1.General Magic 1993~1995
個人用情報端末で有線、または無線で情報通信を実現する計画であった。今で云うスマート
フォンの機能をほとんど取り入れた情報携帯端末で画期的アイデイアであった。彼等はApple Computerからの転出組で新しい情報システム構築に熱意を持っていました。私が担当責任者になったのは1994年で、すでに3社が多くの投資を終えている状態で開発をヴェンチャーとしてスタ-トていた。マネージメント(主にMr. Mark Porat)は夢を語るのが大変スマートで聞き手をなんとなく納得させ、サポーターにしてしまうという説得力を持っていた。途中から引きうけたものの、彼らの実現したい事と現実のインフラ関連の準備とが合致していないことを把握、本当に彼らの夢を達成出来るのか心配になった。

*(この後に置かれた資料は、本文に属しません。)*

Paper: PMC10641254 (part 4 of 6)
Source: Rummagene, which extracts columns of genes from supplementary tables. Genes are given as human symbols even where the study used another organism, and not in the table's order.

Column: mmc4.xlsx-Metabolic_Gene_Markers-Unnamed_92
Genes (414): AACS AASDHPPT ACAA1 ACAD10 ACAD11 ACADM ACADVL ACO2 ACOT7 ACOX1 ACOX3 ACP1 ACSL3 ACYP2 ADA ADCY3 ADCY7 ADH5 ADK AGPAT1 AGPAT2 AGPAT4 AGPAT5 AHCY AHCYL1 AK2 AK3 AKR1A1 AKR7A2 ALAD ALDH2 ALDH5A1 ALDH7A1 ALG2 ALG3 ALG5 ALG8 AMDHD2 ANAPC11 APRT ARSA ARSB ASAH1 ATP1B3 ATP6V0A1 ATP6V0B ATP6V0C ATP6V0D1 ATP6V0E1 ATP6V1A ATP6V1B2 ATP6V1C1 ATP6V1D ATP6V1E1 ATP6V1F ATP6V1G1 ATP6V1H B4GALT1 B4GALT3 BCAT1 BCAT2 BCKDHA BCKDHB BLVRB BTD C12orf57 C1GALT1 CAD CAT CD36 CD38 CDIPT CEPT1 CERK CES2 CHKB CHPF CHPF2 CHST12 CMPK1 CNDP2 CNP COASY COMT COQ7 COX5A COX6A1 COX6B1 COX6C COX7A2 COX7A2L COX8A COXFA4 CPT1A CRAT CS CTPS1 CYB5D1 CYB5R3 CYC1 CYP46A1 DAD1 DBI DCK DDOST DECR2 DERA DGKZ DGUOK DHRS4 DOLPP1 DPAGT1 DPM1 DPYSL2 DUT ECI2 ELOVL1 ENPP2 ENTPD4 ENTPD6 ESD FADS1 FADS2 FBP1 FDFT1 FECH FH FPGS FUCA1 G6PC3 GAA GALC GALK1 GALNT2 GALNT3 GALNT6 GALNT7 GAMT GANC GART GATM GBE1 GBGT1 GCSH GGH GGPS1 GLA GLB1 GLCE GLO1 GLUL GMPPA GMPPB GMPR GMPR2 GMPS GNPDA1 GNS GOT1 GOT2 GPAA1 GPX1 GPX4 GPX7 GRHPR GSTM1 GSTZ1 GUCY1A1 GUK1 GYS1 HADH HAGH HEXA HEXB HMBS HS3ST3B1 HS6ST1 HSD17B4 IDH1 IDH3A IDH3G IDI1 IMPA1 IMPDH2 INPP4A INPP5B IREB2 ITPA IVD KMO KYNU LAP3 LHPP LIPA LTA4H MAN1A1 MAN2A2 MAN2B1 MAN2C1 MANBA MCAT MCCC1 MCCC2 MCEE MDH1 MDH2 MGAT1 MGAT2 MGAT4A MGLL MGST1 MGST2 MIA3 MMUT MTAP MTHFD2L MTHFR MTMR1 MTR MVK NAA10 NADK NADSYN1 NAGA NAGK NAGLU NANS NAPRT NDST2 NDUFA1 NDUFA10 NDUFA11 NDUFA2 NDUFA3 NDUFA7 NDUFA8 NDUFA9 NDUFAB1 NDUFB1 NDUFB10 NDUFB11 NDUFB3 NDUFB4 NDUFB5 NDUFB6 NDUFB7 NDUFC1 NDUFC2 NDUFS2 NDUFS4 NDUFS5 NDUFS6 NDUFS8 NDUFV2 NME1 NME3 NME4 NNT NT5C2 NUDT5 NUDT9 ODC1 OGDH OXSM P4HA1 P4HB PAFAH1B2 PAFAH2 PAICS PANK3 PCCB PDE4B PDE6D PDHA1 PFAS PFKFB2 PFKFB3 PFKL PFKP PGD PGLS PGM3 PHEX PHYH PI4KA PIGA PIGF PIGG PIGK PIGN PIGQ PIGS PIK3CD PIK3CG PIK3R5 PIP5K1A PLA2G4A PLA2G6 PLCG2 PLOD3 PLPBP PLPP1 PMM2 PNPLA4 PNPO POMP PPA2 PPCDC PPCS PPT2 PRDX3 PRDX6 PTDSS1 PTGDS PTGES2 PTPMT1 PTS PYCR2 QDPR RDH11 RFT1 RPE RPN1 RPN2 RRM2B SC5D SCARB1 SCP2 SDHB SDHC SDHD SEC11C SEPHS1 SETD7 SETDB1 SETDB2 SLC12A2 SLC12A3 SLC12A7 SLC15A3 SLC15A4 SLC1A4 SLC1A5 SLC20A1 SLC23A1 SLC23A2 SLC25A11 SLC25A19 SLC25A20 SLC25A4 SLC25A5 SLC26A6 SLC27A1 SLC29A1 SLC29A3 SLC2A1 SLC2A11 SLC2A6 SLC2A8 SLC2A9 SLC32A1 SLC33A1 SLC35A1 SLC35A2 SLC35A3 SLC35B2 SLC35C1 SLC37A1 SLC38A5 SLC3A2 SLC43A2 SLC52A2 SLC5A6 SLC7A1 SLC7A11 SLC7A5 SLC7A6 SMPD2 SMPD3 SORD SPCS1 SPCS2 SPCS3 SPHK1 SPTLC2 SRD5A1 ST3GAL2 ST3GAL4 TALDO1 TFRC THTPA TKT TM7SF2 TMEM91 TPK1 TPP1 TRDMT1 TXN TXN2 TXNRD1 TYMP UAP1 UCK1 UCK2 UCP2 UEVLD UGCG UGDH UMPS UQCR10 UQCR11 UQCRH UQCRQ UROD

Column: mmc4.xlsx-Metabolic_DEGs_C7_Vs_C8-Unnamed_1
Genes (6): CD36 GCH1 IDO1 PTGS2 SDS SLC38A1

なにが合致していないかというと;
例えば; MODEMのスピード (当時は1.2~2.4KBPS)
ROM容量・サイズ、消費電力、
CPUのスピードおよび処理能力
Telescript Networkを広めるための必死項目であるRobustness
個人向けのApplication software
等など、
GM社の社長曰くこのような素晴らしいアイデイアの通信端末は他社に無く早く実現したい!
当然我々もそう願って進めたわけですが各種の課題が山積し、投資家である3社(AT&T<Motorola, Sony)やGM社の中で解決できないものが多く出てきた。
また現実の開発速度は非常に遅く(?これはスペックを確定しないで進めるため)、またバグも多く品質保障が出来ない状態であった。
Network SoftwareであるTelescriptの開発も遅れ頓挫の状態。
何度もGMのマネージメントと話し合いを持ったが、なかなか商品としての発表が出来ない状 態が続いた。1995年にようやく最初の端末を発表し発売にこぎつけた。しかし、このとき世 の中は大きく変化していた。つまりネットワークに関してはInternetが台頭してきた。この プロトコルを活用すればTelescriptは必要ないことが判明。これはGM社のアイデイアが実現 できない状態で終局を迎える信号であった。GM社のマネージメントはそれでも実現に向けて 躍起になっていましたが、前年ながら私は納得がいきませんでした。
多くの夢を語り投資家に投資を実行させてNASDAQに上場は果たしたものの私は本社に撤退 の説得にかかり実現した次第。
このプロジェクトは所謂技術思考の最たるもので、自身の夢や技術のによって世の中の動きを 見失い、開発の方向やビジネス化のシナリオを間違ってしまったいい例ではないのではないで しょうか?